Danièle Huillet : There is something else in cinema besides directors, on which all the cinema rests: its craftsmen, its technicians, and that's also a social history. People who entered the cinema of the generation of Louis Hochet, our sound engineer, were generally people who came out of the working class and for whom the cinema was a possibility of upward mobility. But they brought their classes with them, their intelligence and experience. Now, this has also disappeared from cinema: the cinema became a Mafia, the son of a technician becomes a technician, the daughter of an actor becomes an actress... And that represents a loss of fantastic energy.
Jacques Aumont : It's true from this point of view, the lists of students at IDHEC or FEMIS are interesting, there is a high proportion of surnames of film people or known intellectuals.
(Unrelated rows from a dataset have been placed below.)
Glucuronate transport in via proton symport Tempol 4-O-Glucuronide, periplasmatic | proton [periplasm] + Tempol 4-O-Glucuronide [periplasm] => proton [cytosol] + Tempol 4-O-Glucuronide [cytosol] | several | - | - | -
beta-glucuronidase reaction product export Tempol 4-O-Glucoside, periplasmatic | Tempol 4-O-Glucoside [cytosol] => Tempol 4-O-Glucoside [periplasm] | several | - | - | -
Tempol 4-O-Glucoside diffusion extracellular to periplasm | Tempol 4-O-Glucoside [extracellular space] <=> Tempol 4-O-Glucoside [periplasm] | several | - | - | -
Trehalose diffusion extracellular to periplasm | Trehalose [extracellular space] <=> Trehalose [periplasm] | several | - | - | -
trehalose transport via PEP:Pyr PTS, periplasmatic | Phosphoenolpyruvate [cytosol] + Trehalose [periplasm] => Pyruvate [cytosol] + alpha,alpha-Trehalose 6-phosphate [cytosol] | several | 2.7.1.69 | - | -
L-tryptophan diffusion extracellular to periplasm | L-tryptophan [extracellular space] <=> L-tryptophan [periplasm] | several | - | - | -
L-tryptophan reversible transport via proton symport, periplasmatic | proton [periplasm] + L-tryptophan [periplasm] <=> proton [cytosol] + L-tryptophan [cytosol] | several | - | - | -
thiomethyl-sulphoxide-acetaminophen-glucuronide diffusion extracellular to periplasm | thiomethyl-sulphoxide-acetaminophen-glucuronide [extracellular space] <=> thiomethyl-sulphoxide-acetaminophen-glucuronide [periplasm] | several | - | - | -
Glucuronate transport in via proton symport thiomethyl-sulphoxide-acetaminophen-glucuronide, periplasmatic | proton [periplasm] + thiomethyl-sulphoxide-acetaminophen-glucuronide [periplasm] => proton [cytosol] + thiomethyl-sulphoxide-acetaminophen-glucuronide [cytosol] | several | - | - | -
thiosulfate(2-) diffusion extracellular to periplasm | thiosulfate(2-) [extracellular space] <=> thiosulfate(2-) [periplasm] | several | - | - | -
thiosulfate transport via ABC system, periplasmatic | ATP [cytosol] + Water [cytosol] + thiosulfate(2-) [periplasm] => ADP [cytosol] + proton [cytosol] + hydrogenphosphate [cytosol] + thiosulfate(2-) [cytosol] | several | 3.6.3.25 | - | -
tetradecanoate (n-C14:0) diffusion extracellular to periplasm | tetradecanoate (n-C14:0) [extracellular space] <=> tetradecanoate (n-C14:0) [periplasm] | several | - | - | -
Tetradecanoate transport via proton symport, periplasmatic | proton [periplasm] + tetradecanoate (n-C14:0) [periplasm] => proton [cytosol] + tetradecanoate (n-C14:0) [cytosol] | several | - | - | -
L-tyrosine diffusion extracellular to periplasm | L-tyrosine [extracellular space] <=> L-tyrosine [periplasm] | several | - | - | -
L-tyrosine reversible transport via proton symport, periplasmatic | proton [periplasm] + L-tyrosine [periplasm] <=> proton [cytosol] + L-tyrosine [cytosol] | several | - | - | -
uracil diffusion extracellular to periplasm | uracil [extracellular space] <=> uracil [periplasm] | several | - | - | -
uracil transport in via proton symport, periplasmatic | proton [periplasm] + uracil [periplasm] => proton [cytosol] + uracil [cytosol] | several | - | - | -
Uridine diffusion extracellular to periplasm | Uridine [extracellular space] <=> Uridine [periplasm] | several | - | - | -
Uridine Transport in via Proton Symport Reversible, periplasmatic | proton [periplasm] + Uridine [periplasm] <=> proton [cytosol] + Uridine [cytosol] | several | - | - | -
Uridine Transport in via Sodium Symport, periplasmatic | Sodium [periplasm] + Uridine [periplasm] => Sodium [cytosol] + Uridine [cytosol] | several | - | - | -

D.H : We see it in concrete terms. The young technicians are often very nice, relatively less pretentious than directors. Nevertheless, there is a loss in terms of intelligence and experience, which is also frightening.
Jean-Marie Straub : And then, there’s too much vanity. There’s almost only vanity, there’s no ambition now.
D.H. : But ambition is also a social fact: someone that comes from below and wants to climb has ambition.
(...)
J.-M. S. : A musician condenses time with time. That’s the affinity between music and cinema. The work to be done is of not of getting bogged down in the space that we show; it’s terribly annoying to see tracking shots, never ending pans. When I hear talk about sequence shots (plan-sequence) I want to vomit; that consists of being bogged down, and besides people now don’t even know what it means concretely. One must know how to, with space, condense time, and how to condense space to get time; also, if the actors speak there can be a relationship to vocal music (or not, if we don’t want it). After all, when someone says hello, it can be notated, no? [To Danièle Huillet:] Why are you staring at me like that?
D.H. : I was thinking about the time when all that wasn't separated...
J.-M.S. : It was well before cinema!
D.H. : Yes... But cinema could find something, and that's what has been lost. It's frightening when you look at old films, to see what was lost en route, all that was possible and that has been ransacked, looted, repressed. This is especially frightening because it's a model for what happens in general.
J.-M.S. : That money is profit. Barbarism is not just in society, it's also produced at the individual level.
J.A. : How then to continue to make films?
D.H. : By saying every time that this will be the last -- not like (Ingmar) Bergman, but concretely, in the knowledge that one has no future.